In Phnom Penh, Hun Sen’s human rights adviser Om Yen­tieng, said simply: “We do not bother with [Ghai’s] statement.”

“His curse will not be victorious over the government,” Om Yen­tieng added. “Many millions of people know the truth.”

The Cambodian Center for Human Rights issued a statement supporting Ghai.

“CCHR appreciates Yash Ghai’s report and supports his evaluation of the human rights situation in Cambodia, particularly what he said about the denial of fundamental freedoms to the citizens, the dependency of the courts and the corruption that is endemic in our country,” the statement said.

The Hong Kong-based Asian Human Rights Commission is­sued a statement calling for do­nors and the international community to “work harder to impress upon the Cambodian government the need to ensure respect for the constitutional rights of the Cam­bodian people, especially the precious rights to freedom of expression and assembly.”

Australian Embassy spokesman Guy Ruediger declined comment on Ghai’s statement.

A receptionist at the British Embassy said the embassy’s press officer was too busy to speak to the media this week.
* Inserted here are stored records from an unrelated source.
Aromatic amino acid biosynthesis in Candidatus Mikella endobia

Genome GCF_900048045.1 (Gammaproteobacteria); 7 of 23 orthologous groups present.

- AroQ, 3-dehydroquinate dehydratase (COG0757; EC 4.2.1.10): A4A67_RS01055 (WP_067569653.1, 160 aa)
  3-dehydroquinate = 3-dehydroshikimate + H2O
- AroK, Shikimate kinase (COG0703; EC 2.7.1.71): A4A67_RS00790 (WP_067569294.1, 173 aa)
  shikimate + ATP = 3-phosphoshikimate + ADP + H(+)
- TrpE, Anthranilate/para-aminobenzoate synthases component I (COG0147; EC 2.6.1.85): A4A67_RS00645 (WP_067569216.1, 521 aa)
  chorismate + L-glutamine = 4-amino-4-deoxychorismate + L-glutamate
- TrpF, Phosphoribosylanthranilate isomerase (COG0135; EC 5.3.1.24): A4A67_RS00655 (WP_067569222.1, 454 aa)
  N-(5-phospho-beta-D-ribosyl)anthranilate = 1-(2-carboxyphenylamino)-1-deoxy-D-ribulose 5-phosphate
- TrpC, Indole-3-glycerol phosphate synthase (COG0134; EC 4.1.1.48): A4A67_RS00655 (WP_067569222.1, 454 aa)
  1-(2-carboxyphenylamino)-1-deoxy-D-ribulose 5-phosphate + H(+) = (1S,2R)-1-C-(indol-3-yl)glycerol 3-phosphate + CO2 + H2O
- TrpA, Tryptophan synthase alpha chain (COG0159; EC 4.2.1.20): A4A67_RS00665 (WP_067569228.1, 268 aa)
  (1S,2R)-1-C-(indol-3-yl)glycerol 3-phosphate + L-serine = D-glyceraldehyde 3-phosphate + L-tryptophan + H2O
- TrpB, Tryptophan synthase beta chain (COG0133; EC 4.2.1.20): A4A67_RS00660 (WP_067569225.1, 396 aa)
  (1S,2R)-1-C-(indol-3-yl)glycerol 3-phosphate + L-serine = D-glyceraldehyde 3-phosphate + L-tryptophan + H2O
Not found in this genome: AroGA (COG2876), AroG1 (COG0722), AroG2 (COG3200), AroB (COG0337), AroD (COG0710), AroE (COG0169), AroK2 (COG1685), AroA (COG0128), AroC (COG0082), PheA (COG1605), AroH (COG4401), PheA2 (COG0077), TyrA (COG0287), PabA (COG0512), TrpD (COG0547), TrpB2 (COG1350)
Aromatic amino acid biosynthesis in Lacunisphaera limnophila IG16b

Genome GCF_001746835.1 (Verrucomicrobiota); 18 of 23 orthologous groups present.

- AroGA, 3-deoxy-D-arabino-heptulosonate 7-phosphate (DAHP) synthase (COG2876; EC 2.5.1.54): Verru16B_RS08085 (WP_069961805.1, 351 aa)
- AroG1, 3-deoxy-D-arabino-heptulosonate 7-phosphate (DAHP) synthase (COG0722; EC 2.5.1.54): Verru16B_RS04855 (WP_069961233.1, 351 aa), Verru16B_RS08050 (WP_069961798.1, 353 aa)
- AroB, 3-dehydroquinate synthetase (COG0337; EC 4.2.3.4): Verru16B_RS08585 (WP_069961897.1, 361 aa)
- AroQ, 3-dehydroquinate dehydratase (COG0757; EC 4.2.1.10): Verru16B_RS12740 (WP_069962635.1, 144 aa)
- AroE, Shikimate 5-dehydrogenase (COG0169; EC 1.1.1.25): Verru16B_RS04835 (WP_069961229.1, 302 aa)
- AroK, Shikimate kinase (COG0703; EC 2.7.1.71): Verru16B_RS09815 (WP_069962117.1, 175 aa)
- AroA, 5-enolpyruvylshikimate-3-phosphate synthase (COG0128; EC 2.5.1.19): Verru16B_RS11980 (WP_069962497.1, 417 aa)
- AroC, Chorismate synthase (COG0082; EC 4.2.3.5): Verru16B_RS03800 (WP_069961040.1, 363 aa)
- PheA, Chorismate mutase (COG1605; EC 5.4.99.5): Verru16B_RS08090 (WP_069961806.1, 358 aa)
- PheA2, Prephenate dehydratase (COG0077; EC 4.2.1.51): Verru16B_RS08090 (WP_069961806.1, 358 aa)
- TyrA, Prephenate dehydrogenase (COG0287; EC 1.3.1.12): Verru16B_RS11985 (WP_069962498.1, 284 aa)
- TrpE, Anthranilate/para-aminobenzoate synthases component I (COG0147; EC 2.6.1.85): Verru16B_RS13135 (WP_069962705.1, 479 aa)
- PabA, Anthranilate/para-aminobenzoate synthase component II (glutamine amidotransferase) (COG0512; EC 2.6.1.85): Verru16B_RS02155 (WP_069960747.1, 188 aa)
- TrpD, Anthranilate phosphoribosyltransferase glycosyltransferase domain (COG0547; EC 2.4.2.18): Verru16B_RS12355 (WP_069963734.1, 348 aa)
- TrpF, Phosphoribosylanthranilate isomerase (COG0135; EC 5.3.1.24): Verru16B_RS19015 (WP_250637534.1, 106 aa), Verru16B_RS19020 (WP_250637535.1, 117 aa)
- TrpC, Indole-3-glycerol phosphate synthase (COG0134; EC 4.1.1.48): Verru16B_RS14820 (WP_069963771.1, 266 aa)
- TrpA, Tryptophan synthase alpha chain (COG0159; EC 4.2.1.20): Verru16B_RS11460 (WP_069962409.1, 265 aa)
- TrpB, Tryptophan synthase beta chain (COG0133; EC 4.2.1.20): Verru16B_RS14670 (WP_069962980.1, 405 aa)
Not found in this genome: AroG2 (COG3200), AroD (COG0710), AroK2 (COG1685), AroH (COG4401), TrpB2 (COG1350)
Pathway: Chlorocyclohexane and chlorobenzene degradation - Pseudomonas rhizophila
KEGG pathway prhz00361
Organism: Pseudomonas rhizophila (Prokaryotes > Bacteria > other Gammaproteobacteria > Pseudomonas)
Class: Metabolism > Xenobiotics biodegradation and metabolism

[Reactions]
2,5-Dichloro-carboxymethylenebut-2-en-4-olide => 2,5-Dichloro-4-oxohex-2-enedioate. 2,5-Dichloro-carboxymethylenebut-2-en-4-olide + H2O <=> 2,5-Dichloro-4-oxohex-2-enedioate (R06835, EC 3.1.1.45). Catalysed by carboxymethylenebutenolidase: CRX69_05630.
Chloroacetic acid => Glycolate. Chloroacetic acid + H2O <=> Glycolate + Hydrochloric acid (R05287, EC 3.8.1.2). Catalysed by 2-haloacid dehalogenase: CRX69_15625.
cis-2-Chloro-4-carboxymethylenebut-2-en-1,4-olide => 2-Chloromaleylacetate. cis-2-Chloro-4-carboxymethylenebut-2-en-1,4-olide + H2O <=> 2-Chloromaleylacetate (R05511, EC 3.1.1.45). Catalysed by carboxymethylenebutenolidase: CRX69_05630.
trans-4-Carboxymethylenebut-2-en-4-olide => 2-Maleylacetate. trans-4-Carboxymethylenebut-2-en-4-olide + H2O <=> 2-Maleylacetate (R06838, EC 3.1.1.45). Catalysed by carboxymethylenebutenolidase: CRX69_05630.
cis-4-Carboxymethylenebut-2-en-4-olide => 2-Maleylacetate. cis-4-Carboxymethylenebut-2-en-4-olide + H2O <=> 2-Maleylacetate (R03893, EC 3.1.1.45). Catalysed by carboxymethylenebutenolidase: CRX69_05630.
Protoanemonin => cis-Acetylacrylate. Protoanemonin + H2O <=> cis-Acetylacrylate (R05510, EC 3.1.1.45). Catalysed by carboxymethylenebutenolidase: CRX69_05630.
2,3,5-Trichlorodienelactone => 2,3,5-Trichloromaleylacetate. 2,3,5-Trichlorodienelactone + H2O <=> 2,3,5-Trichloromaleylacetate (R09136, EC 3.1.1.45). Catalysed by carboxymethylenebutenolidase: CRX69_05630.
Stachyose biosynthesis

Organism: Ficus carica
Source: Plant Reactome R-FCR-1119417; GO: stachyose biosynthetic process (GO:0033532)

Inferred computationally, by protein orthology, from the curated rice pathway; names of forms and residue numbers follow that pathway's proteins.

Part of: Carbohydrate metabolism

Steps:

Step 1. Galactinol--sucrose galactosyltransferase
Inputs: galactinol + Suc
Outputs: myo-inositol + raffinose
Location: cytosol
Catalyst: FCD_00001772, galactinol-sucrose galactosyltransferase activity (EC 2.4.1.82)
Where:
  galactinol = alpha-D-galactosyl-(1->3)-1D-myo-inositol
  Suc = sucrose

Members (1): FCD_00001772
A KEGG organism pathway
Organism: Heyndrickxia sporothermodurans (Prokaryotes > Bacteria > Bacilli > Heyndrickxia)
Only part of this genome's gene assignments is listed here.

[Genes]
  arsA (JGZ69_08630): arsenite/tail-anchored protein-transporting ATPase [K01551; EC 7.3.2.7, 7.3.-.-]
  ffs (JGZ69_07675): signal recognition particle 4.5S RNA [K01983]
  secA2 (JGZ69_11285): preprotein translocase subunit SecA [K03070; EC 7.4.2.8]
  secA (JGZ69_11645): preprotein translocase subunit SecA [K03070; EC 7.4.2.8]
  secE (JGZ69_08205): preprotein translocase subunit SecE [K03073]
  secG (JGZ69_12445): preprotein translocase subunit SecG [K03075]
  secY (JGZ69_08380): preprotein translocase subunit SecY [K03076]
  lepB (JGZ69_02620): signal peptidase I [K03100; EC 3.4.21.89]
  lepB (JGZ69_14665): signal peptidase I [K03100; EC 3.4.21.89]
  lepB (JGZ69_21305): signal peptidase I [K03100; EC 3.4.21.89]
  lspA (JGZ69_21615): signal peptidase II [K03101; EC 3.4.23.36]
  ffh (JGZ69_21340): signal recognition particle subunit SRP54 [K03106; EC 3.6.5.4]
  ftsY (JGZ69_21350): fused signal recognition particle receptor [K03110]
  tatA (JGZ69_12790): twin-arginine translocase TatA/TatE family subunit [K03116]
  tatC (JGZ69_05750): sec-independent protein translocase protein TatC [K03118]
  tatC (JGZ69_12800): sec-independent protein translocase protein TatC [K03118]
  yajC (JGZ69_15435): preprotein translocase subunit YajC [K03210]
  SpoIIIJ (JGZ69_07520): YidC/Oxa1 family membrane protein insertase [K03217]
  yidC (JGZ69_17925): YidC/Oxa1 family membrane protein insertase [K03217]
  secDF (JGZ69_15460): SecD/SecF fusion protein [K12257]

Name of this pathway: Protein export - Heyndrickxia sporothermodurans
KEGG pathway hspo03060
Class: Genetic Information Processing > Folding, sorting and degradation
19. Alanine transaminase
   L-Alanine + Pyridoxal 5'-phosphate => Pyridoxamine 5'-phosphate + Pyruvate  (cytosol)
   Genes: WP_037970467.1

20. Hypothetical enyme, EC 3.1.3.74
   H2O + Pyridoxamine 5'-phosphate => Phosphate + Pyridoxamine  (cytosol)
   Genes: WP_025051643.1

21. Pyridoxamine 5'-phosphate oxidase, EC 1.4.3.5
   H2O + O2 + Pyridoxamine 5'-phosphate => Hydrogen peroxide + Ammonium + Pyridoxal 5'-phosphate  (cytosol)
   Genes: WP_025053209.1

22. D-alanine transaminase
   D-Alanine + Pyridoxal 5'-phosphate => Pyridoxamine 5'-phosphate + Pyruvate  (cytosol)
   Genes: WP_037970467.1

23. Pyridoxal 5-phosphate phosphatase, EC 3.1.3.74
   H2O + Pyridoxal 5'-phosphate => Phosphate + Pyridoxal  (cytosol)
   Genes: WP_025051643.1

24. Pyridoxal kinase, EC 2.7.1.35
   ATP + Pyridoxal => ADP + H+ + Pyridoxal 5'-phosphate  (cytosol)

25. Molybdopterin adenylyltransferase, EC 2.7.7.75
   ATP + H+ + Molybdopterin => Adenylated molybdopterin + Diphosphate  (cytosol)
   Genes: WP_025050616.1

26. Bis-molybdenum cofactor synthase
   Molybdenum cofactor + Adenylated molybdopterin => AMP + Bis-molybdenum cofactor + Cu2+  (cytosol)
   Genes: WP_025053224.1 or WP_037970393.1

27. Bis-molybdopterin guanine dinucleotide synthase (single GDP)
   Bis-molybdenum cofactor + GTP + H+ => Bis-molybdopterin mono-guanine dinucleotide + Diphosphate  (cytosol)
   Genes: WP_025050629.1 or WP_025050630.1 or WP_025050631.1 or (WP_025050630.1 and WP_025050631.1)

28. Bis-molybdopterin guanine dinucleotide synthase
   Bis-molybdopterin mono-guanine dinucleotide + GTP + H+ => Bis-molybdopterin guanine dinucleotide + Diphosphate  (cytosol)
   Genes: WP_025050629.1 or WP_025050630.1 or WP_025050631.1 or (WP_025050630.1 and WP_025050631.1)

29. Molybdenum cofactor synthase
   2 H+ + Molybdate + Adenylated molybdopterin => AMP + Cu2+ + H2O + Molybdenum cofactor  (cytosol)
   Genes: WP_025053224.1 or WP_037970393.1

30. 3,4-Dihydroxy-2-butanone-4-phosphate synthase, EC 4.1.99.12
   D-Ribulose 5-phosphate => 3,4-dihydroxy-2-butanone 4-phosphate + Formate + H+  (cytosol)
   Genes: WP_025050175.1 or WP_025052375.1

31. Riboflavin synthase, EC 2.5.1.78
   4-(1-D-Ribitylamino)-5-aminouracil + 3,4-dihydroxy-2-butanone 4-phosphate => 6,7-Dimethyl-8-(1-D-ribityl)lumazine + 2 H2O + Phosphate  (cytosol)
   Genes: WP_025051654.1

32. Riboflavin synthase, EC 2.5.1.9
   2 6,7-Dimethyl-8-(1-D-ribityl)lumazine => 4-(1-D-Ribitylamino)-5-aminouracil + Riboflavin  (cytosol)
   Genes: WP_025052373.1 or WP_025052376.1

33. Riboflavin kinase, EC 2.7.1.26
   ATP + Riboflavin => ADP + FMN + H+  (cytosol)
   Genes: WP_025050677.1

34. FMN adenylyltransferase, EC 2.7.7.2
   ATP + FMN + H+ => Flavin adenine dinucleotide oxidized + Diphosphate  (cytosol)
   Genes: WP_025050677.1

35. FMN reductase, EC 1.5.1.42
   FMN + H+ + Nicotinamide adenine dinucleotide - reduced => Reduced FMN + Nicotinamide adenine dinucleotide  (cytosol)
   Genes: WP_025052765.1

36. 1,4-dihydroxy-2-napthoyl-CoA synthase
   H+ + O-Succinylbenzoyl-CoA => 1,4-dihydroxy-2-napthoyl-CoA + H2O  (cytosol)

37. 1,4-dihydroxy-2-napthoyl-CoA thioesterase
   1,4-dihydroxy-2-napthoyl-CoA + H2O => Coenzyme A + 1,4-Dihydroxy-2-naphthoate + H+  (cytosol)
   Genes: WP_025052210.1

38. 1,4-dihydroxy-2-naphthoate octaprenyltransferase
   1,4-Dihydroxy-2-naphthoate + All-trans-Octaprenyl diphosphate => 2-Demethylmenaquinone 8 + CO2 + H+ + Diphosphate  (cytosol)

39. S-adenosylmethione:2-demethylmenaquinone methyltransferase
   2-Demethylmenaquinone 8 + S-Adenosyl-L-methionine => S-Adenosyl-L-homocysteine + H+ + Menaquinone 8  (cytosol)
   Genes: WP_037970931.1

40. 1-Deoxy-D-xylulose kinase, EC 2.7.1
   ATP + 1-deoxy-D-xylulose => ADP + 1-deoxy-D-xylulose 5-phosphate + H+  (cytosol)
   Genes: WP_081780980.1

41. 1-deoxy-D-xylulose reductoisomerase, EC 1.1.1.267
   1-deoxy-D-xylulose 5-phosphate + H+ + Nicotinamide adenine dinucleotide phosphate - reduced => 2-C-methyl-D-erythritol 4-phosphate + Nicotinamide adenine dinucleotide phosphate  (cytosol)
   Genes: WP_025052844.1

42. 2-C-methyl-D-erythritol 4-phosphate cytidylyltransferase, EC 2.7.7.60
   2-C-methyl-D-erythritol 4-phosphate + CTP + H+ => 4-(cytidine 5'-diphospho)-2-C-methyl-D-erythritol + Diphosphate  (cytosol)
   Genes: WP_037970999.1

43. 4-(cytidine 5'-diphospho)-2-C-methyl-D-erythritol kinase, EC 2.7.1.148
   4-(cytidine 5'-diphospho)-2-C-methyl-D-erythritol + ATP => 2-phospho-4-(cytidine 5'-diphospho)-2-C-methyl-D-erythritol + ADP + H+  (cytosol)
   Genes: WP_025050638.1

44. 2-C-methyl-D-erythritol 2,4-cyclodiphosphate synthase, EC 4.6.1.12
   2-phospho-4-(cytidine 5'-diphospho)-2-C-methyl-D-erythritol => 2-C-methyl-D-erythritol 2,4-cyclodiphosphate + CMP  (cytosol)
   Genes: WP_025052892.1

45. 2C-methyl-D-erythritol 2,4 cyclodiphosphate dehydratase
   2-C-methyl-D-erythritol 2,4-cyclodiphosphate + Nicotinamide adenine dinucleotide - reduced => 1-hydroxy-2-methyl-2-(E)-butenyl 4-diphosphate + H2O + Nicotinamide adenine dinucleotide  (cytosol)
   Genes: WP_025052774.1

46. 1-hydroxy-2-methyl-2-(E)-butenyl 4-diphosphate reductase (dmpp), EC 1.17.1.2
   H+ + 1-hydroxy-2-methyl-2-(E)-butenyl 4-diphosphate + Nicotinamide adenine dinucleotide - reduced => Dimethylallyl diphosphate + H2O + Nicotinamide adenine dinucleotide  (cytosol)
   Genes: WP_025051355.1 or WP_037970497.1

47. Dimethylallyltranstransferase, EC 2.5.1.1
   Dimethylallyl diphosphate + Isopentenyl diphosphate => Geranyl diphosphate + Diphosphate  (cytosol)
   Genes: WP_025050639.1 or WP_025051669.1

48. Geranyltranstransferase, EC 2.5.1.10
   Geranyl diphosphate + Isopentenyl diphosphate => Farnesyl diphosphate + Diphosphate  (cytosol)
   Genes: WP_025050639.1 or WP_025051669.1

49. Heme O synthase, EC 2.5.1.-
   Farnesyl diphosphate + H2O + Protoheme => Heme O + Diphosphate  (cytosol)
   Genes: WP_025052251.1

50. Octaprenyl pyrophosphate synthase, EC 2.5.1.90
   Farnesyl diphosphate + 5 Isopentenyl diphosphate => All-trans-Octaprenyl diphosphate + 5 Diphosphate  (cytosol)
   Genes: WP_025050639.1

51. Undecaprenyl diphosphate synthase, EC 2.5.1, 2.5.1.31, 2.5.1.
   Farnesyl diphosphate + 8 Isopentenyl diphosphate => 8 Diphosphate + Undecaprenyl diphosphate  (cytosol)
   Genes: WP_025052842.1

52. Isopentenyl-diphosphate D-isomerase, EC 5.3.3.2
   Isopentenyl diphosphate <=> Dimethylallyl diphosphate  (cytosol)
   Genes: WP_037970653.1

53. 1-hydroxy-2-methyl-2-(E)-butenyl 4-diphosphate reductase (ipdp), EC 1.17.1.2
   H+ + 1-hydroxy-2-methyl-2-(E)-butenyl 4-diphosphate + Nicotinamide adenine dinucleotide - reduced => H2O + Isopentenyl diphosphate + Nicotinamide adenine dinucleotide  (cytosol)
   Genes: WP_025051355.1 or WP_037970497.1

54. Pyridoxine 5'-phosphate synthase
   1-deoxy-D-xylulose 5-phosphate + Nicotinamide adenine dinucleotide + O-Phospho-4-hydroxy-L-threonine => CO2 + H+ + 2 H2O + Nicotinamide adenine dinucleotide - reduced + Pyridoxine 5'-phosphate + Phosphate  (cytosol)
   Genes: WP_025051349.1 and WP_025053147.1

55. Pyridoxine 5'-phosphate oxidase, EC 1.4.3.5
   O2 + Pyridoxine 5'-phosphate => Hydrogen peroxide + Pyridoxal 5'-phosphate  (cytosol)
   Genes: WP_025053209.1

56. Pyridoxine 5-phosphate phosphatase, EC 3.1.3.74
   H2O + Pyridoxine 5'-phosphate => Phosphate + Pyridoxine  (cytosol)
   Genes: WP_025051643.1

57. Erythrose 4-phosphate dehydrogenase, EC 1.2.1.72
   D-Erythrose 4-phosphate + H2O + Nicotinamide adenine dinucleotide <=> 4-Phospho-D-erythronate + 2 H+ + Nicotinamide adenine dinucleotide - reduced  (cytosol)
   Genes: WP_025050947.1

58. Erythronate 4-phosphate (4per) dehydrogenase, EC 1.1.1.290
   4-Phospho-D-erythronate + Nicotinamide adenine dinucleotide <=> H+ + Nicotinamide adenine dinucleotide - reduced + 2-Oxo-3-hydroxy-4-phosphobutanoate  (cytosol)
   Genes: WP_025051939.1

59. O-Phospho-4-hydroxy-L-threonine:2-oxoglutarate aminotransferase, EC 2.6.1.52
   L-Glutamate + 2-Oxo-3-hydroxy-4-phosphobutanoate <=> 2-Oxoglutarate + O-Phospho-4-hydroxy-L-threonine  (cytosol)

60. 4-Hydroxy-L-threonine synthase, EC 4.2.3.1
   H2O + O-Phospho-4-hydroxy-L-threonine => 4-Hydroxy-L-threonine + Phosphate  (cytosol)
   Genes: WP_025052256.1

An official at the French Embassy said that they had not read the report and could not comment.

Australia, France and Britain provide significant amounts of official development assistance to the Cambodian government.

Cheam Yeap said Hun Sen will be the final judge of Ghai’s report.

After Ghai stated in March that there was too much power concentrated in the hands of one person in Cambodia for freedom to flourish, Hun Sen branded him “rude,” a “long-term tourist” and demanded that the UN fire him.

“The ultimate response to Yash Ghai is up to Samdech Hun Sen,” Cheam Yeap said.

“No other prime minister is as good as Prime Minister Hun Sen because he walks in the dirty flooded water.”